Well, the title basically tells it all. What is the difference between \n and endl, from what I learn, they both clear and start a new line. But what is the difference? Why not just use \n, as it doesn't require the 'include' or 'using'?
They are two completely different types: '\n' is a character constant, and std::endl() is a function.
The most efficient is the new-line character constant. std::endl() does two things secretly:
- Appends a new-line character to the out-put stream
- Flushes the stream after adding the new-line character
Flushing, in terms of performance, is expensive, and should be used occasionally, but not too often. You can manually flush the stream with a call to std::cout.flush().
In addition to Wazzak's correct answer, the std::cout stream is "secretly" (it's all well documented) flushed right before every input from std::cin and before every output to std::cerr, and at program termination. Flush also happens when the output buffer is full, and, in addition, many systems flush the screen output on every \n even without an explicit request.
About the only time a screen flush is needed in beginner code is after the last output before a long calculation or before a Sleep(), system("pause"), or similar function call.
Put simply, that massive heap of stuff reduces to:
1 2 3 4 5 6
ostream& endl(ostream& o)
{
o << '\n';
o << std::flush;
return o;
}
So really, endl is just a function call that accepts an ostream object such as cout (well, really just traits of an ostream object) and returns the ostream object. So why does this work when we try and insert it into an ostream object? Let's look at how ostream objects accept this type of input:
My Visual Studio 2010 has this in <ostream>:
ostream& operator<<(ostream& o, ostream& (*manip)(ostream &))
{
return manip(o);
}
This is a function which overloads the << operator. So if it gets a ostream manipulating function pointer on the right, it will simply call that function and use the ostream object as the argument. Then it will return the ostream object which is also returned by the manip function.
If you're interested, I once made an object (class logger) that was intended to write to cout and an ofstream object at the same time.

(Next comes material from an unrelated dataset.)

## Compounds on the map
UDP-glucose; D-Glucose; UDP-N-acetyl-alpha-D-glucosamine; UDP-alpha-D-galactose; D-Fructose 6-phosphate; D-Fructose; GDP-mannose; D-Glucose 1-phosphate; CMP-N-acetylneuraminate; N-Acetyl-D-glucosamine; D-Mannose; UDP-glucuronate; D-Xylose; UDP-D-xylose; D-Glucuronate; UDP-N-acetyl-D-galactosamine; D-Arabinose; L-Arabinose; alpha-D-Glucose; N-Acetylneuraminate; D-Mannose 6-phosphate; GDP-L-fucose; D-Glucosamine; D-Galacturonate; D-Glucosamine 6-phosphate; N-Acetyl-D-glucosamine 6-phosphate; GDP-glucose; alpha-D-Galactose 1-phosphate; Chitin; ADP-glucose; CDP-glucose; UDP-D-galacturonate; D-Mannose 1-phosphate; N-Acetyl-D-mannosamine; alpha-D-Glucose 6-phosphate; Pectin; Chitosan; UDP-L-arabinose; GDP-D-mannuronate; alpha-D-Galactose; Ferricytochrome b5; Ferrocytochrome b5; L-Fucose; UDP-N-acetylmuramate; N-Acetyl-D-galactosamine; UDP-N-acetyl-D-mannosamine; CDP-4-dehydro-6-deoxy-D-glucose; GDP-4-dehydro-6-deoxy-D-mannose; UDP-apiose; Chitobiose; CDP-abequose; UDP-L-rhamnose; GDP-L-galactose; 1,4-beta-D-Xylan; Arabinan; N-Acetylmuramate; GDP-6-deoxy-D-talose; L-Fucose 1-phosphate; GDP-6-deoxy-D-mannose; N-Glycoloyl-neuraminate; CDP-3,6-dideoxy-D-glucose; CDP-3,6-dideoxy-D-mannose; CMP-N-glycoloylneuraminate; UDP-alpha-D-galactofuranose; beta-L-Arabinose 1-phosphate; 1-Phospho-alpha-D-galacturonate; UDP-4-dehydro-6-deoxy-D-glucose; N-Acetyl-D-mannosamine 6-phosphate; CDP-4-dehydro-3,6-dideoxy-D-glucose; N-Acetyl-alpha-D-glucosamine 1-phosphate; UDP-N-acetyl-2-amino-2-deoxy-D-glucuronate; UDP-2-acetamido-4-dehydro-2,6-dideoxyglucose; UDP-2-acetamido-4-amino-2,4,6-trideoxy-alpha-D-glucose; UDP-N-acetyl-3-(1-carboxyvinyl)-D-glucosamine; D-Glucuronate 1-phosphate; D-Glucosaminide; alpha-D-Glucosamine 1-phosphate; UDP-N-acetyl-D-mannosaminouronate; N-Acetylneuraminate 9-phosphate; D-Galactosamine 6-phosphate; UDP-6-sulfoquinovose; UDP-N-acetyl-D-galactosaminuronic acid; GDP-L-gulose; UDP-L-Ara4N; UDP-L-Ara4FN; UDP-L-Ara4O; Undecaprenyl phosphate alpha-L-Ara4FN; Undecaprenyl phosphate alpha-L-Ara4N; alpha-D-Arabinopyranose 1-phosphate; N-Acetylmuramic acid 6-phosphate; GDP-D-arabinopyranose; CDP-4-dehydro-3,6-dideoxy-D-glucose epimer; CDP-ascarylose; UDP-4-keto-rhamnose; N-Acetyl-alpha-D-galactosamine 1-phosphate; UDP-L-arabinofuranose; UDP-2,3-diacetamido-2,3-dideoxy-alpha-D-glucuronate; UDP-2,3-diacetamido-2,3-dideoxy-alpha-D-mannuronate; 1,6-Anhydro-N-acetyl-beta-muramate; UDP-2-acetamido-2,6-dideoxy-beta-L-arabino-hexos-4-ulose; UDP-4-amino-4,6-dideoxy-N-acetyl-beta-L-altrosamine; UDP-2,4-bis(acetamido)-2,4,6-trideoxy-beta-L-altropyranose; 2,4-Bis(acetamido)-2,4,6-trideoxy-beta-L-altropyranose; Pseudaminic acid; CMP-pseudaminic acid; UDP-N,N'-diacetylbacillosamine; UDP-2-acetamido-3-amino-2,3-dideoxy-alpha-D-glucuronate; UDP-2-acetamido-2-deoxy-alpha-D-ribo-hex-3-uluronate; N,N'-Diacetyllegionaminate; CMP-N,N'-diacetyllegionaminate; 2,4-Diacetamido-2,4,6-trideoxy-D-mannopyranose; GDP-4-amino-4,6-dideoxy-alpha-D-mannose; GDP-4-acetamido-4,6-dideoxy-alpha-D-mannose; 3-Deoxy-D-glycero-D-galacto-non-2-ulopyranosonate; N-Acetylmuramic acid alpha-1-phosphate; 3-Deoxy-D-glycero-D-galacto-non-2-ulopyranosonate 9-phosphate; CMP-3-deoxy-D-glycero-D-galacto-non-2-ulopyranosonate; alpha-D-Galactosamine 1-phosphate; UDP-N-acetyl-alpha-D-xylosamine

I had to find a way to overload the << operator so that it would accept any of the standard iomanip objects.
// This function is the core handler of messages, sending them to files or console and adding system tags
template<class T> // Overloaded for most basic types (int, double, strings, etc.)

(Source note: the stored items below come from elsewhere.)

One subsystem of Path2Models BMID000000141355, a genome-scale metabolic model of Helicobacter mustelae (strain ATCC 43772 / LMG 18044 / NCTC 12198 / 12198): 10 reactions and 12 genes.
The model assigns no subsystems; reactions are grouped by the KEGG pathway of their KEGG reaction. Arrows are two-way because the pipeline did not curate directions.

1. ATP:FMN adenylyltransferase, EC 2.7.7.2
   H(+) + ATP + flavin mononucleotide ⇌ diphosphate(3-) + FAD  (intracellular)
   Genes: HMU05690 or MetaCyc_GJBK_595_MONOMER

2. GTP 7,8-8,9-dihydrolase (diphosphate-forming), EC 3.5.4.25
   3 H2O + GTP ⇌ 2 H(+) + diphosphate(3-) + formate + 2,5-diamino-4-hydroxy-6-(5-phosphonatoribosylamino)pyrimidine(3-)  (intracellular)
   Genes: HMU06770 or HMU12040 or MetaCyc_GJBK_701_MONOMER or MetaCyc_GJBK_1235_MONOMER

3. 2,5-Diamino-6-hydroxy-4-(5-phosphoribosylamino)-pyrimidine 2-aminohydrolase, EC 3.5.4.26
   H(+) + H2O + 2,5-diamino-4-hydroxy-6-(5-phosphonatoribosylamino)pyrimidine(3-) ⇌ NH4(+) + 5-amino-6-(5-phospho-D-ribosylamino)uracil  (intracellular)
   Genes: HMU06270 or MetaCyc_GJBK_653_MONOMER

4. 5-amino-6-(5-phosphoribitylamino)uracil:NADP+ 1'-oxidoreductase, EC 1.1.1.193
   H(+) + 5-amino-6-(5-phospho-D-ribosylamino)uracil + NADPH ⇌ 5-amino-6-(5-phospho-D-ribitylamino)uracil + NADP(+)  (intracellular)
   Genes: HMU06270 or MetaCyc_GJBK_653_MONOMER

5. R07280, EC 3.1.3.-
   5-amino-6-(D-ribitylamino)uracil + phosphate ⇌ 5-amino-6-(5-phospho-D-ribitylamino)uracil + H2O  (intracellular)

6. D-ribulose 5-phosphate formate-lyase (L-3,4-dihydroxybutan-2-one 4-phosphate-forming), EC 4.1.99.12
   H(+) + 1-deoxy-L-glycero-tetrulose 4-phosphate + formate ⇌ D-ribulose 5-phosphate(2-)  (intracellular)
   Genes: HMU12040 or MetaCyc_GJBK_1235_MONOMER

7. ATP:riboflavin 5'-phosphotransferase, EC 2.7.1.26
   H(+) + flavin mononucleotide + ADP ⇌ riboflavin + ATP  (intracellular)
   Genes: HMU05690 or MetaCyc_GJBK_595_MONOMER

8. 6,7-Dimethyl-8-(1-D-ribityl)lumazine:6,7-dimethyl-8-(1-D-ribityl)lumazine 2,3-butanediyltransferase, EC 2.5.1.9
   H(+) + riboflavin + 5-amino-6-(D-ribitylamino)uracil ⇌ H(+) + 2 6,7-dimethyl-8-(1-D-ribityl)lumazine  (intracellular)
   Genes: HMU11580 or MetaCyc_GJBK_173_MONOMER or MetaCyc_GJBK_1188_MONOMER

9. 5-amino-6-(D-ribitylamino)uracil butanedionetransferase, EC 2.5.1.78, 2.5.1.9
   H(+) + 6,7-dimethyl-8-(1-D-ribityl)lumazine + 2 H2O + phosphate ⇌ H(+) + 1-deoxy-L-glycero-tetrulose 4-phosphate + 5-amino-6-(D-ribitylamino)uracil  (intracellular)
   Genes: HMU01630 or MetaCyc_GJBK_173_MONOMER

10. CTP:riboflavin 5'-phosphotransferase, EC 2.7.1.161
   H(+) + CDP + flavin mononucleotide ⇌ riboflavin + CTP(3-)  (intracellular)
   Genes: HMU05690

Genes: HMU12040, MetaCyc_GJBK_1235_MONOMER, HMU05690, MetaCyc_GJBK_595_MONOMER, HMU06770, MetaCyc_GJBK_701_MONOMER, HMU06270, MetaCyc_GJBK_653_MONOMER, HMU01630, MetaCyc_GJBK_173_MONOMER, HMU11580, MetaCyc_GJBK_1188_MONOMER

Subsystem: Riboflavin metabolism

logger& logger::operator<<(const T& output)
{
std::cout << output;
fout << output;
return *this; // Returns log so that the operator can be used several times in the same line
}
template <class Arg> // Overloaded for parameterized manipulators
logger& logger::operator<<(std::_Smanip<Arg> Smanip) // setw(), setprecision(), setbase(), setiosflags() and resetiosflags()
{
(*Smanip._Pfun)(std::cout, Smanip._Manarg);
(*Smanip._Pfun)(fout , Smanip._Manarg);
return *this;
}
template <class Arg>
logger& logger::operator<<(std::_Fillobj<Arg> Fillobj) // Overloaded for parameterized manipulator setfill()
{
std::cout.fill(Fillobj._Fill);
fout.fill (Fillobj._Fill);
return *this;
}
logger& logger::operator<<(std::ostream& (*manip)(std::ostream &))
{
manip(std::cout);
manip(fout);
return *this;
}
logger& logger::operator<<(std::ios_base& (*manip)(std::ios_base&))
{
manip(std::cout);
manip(fout);
return *this;
}
fout is defined as ofstream fout; and the first function actually takes care of some of the other cases so it can be reduced a bit, but I like to keep them all there because it clear how some things are done.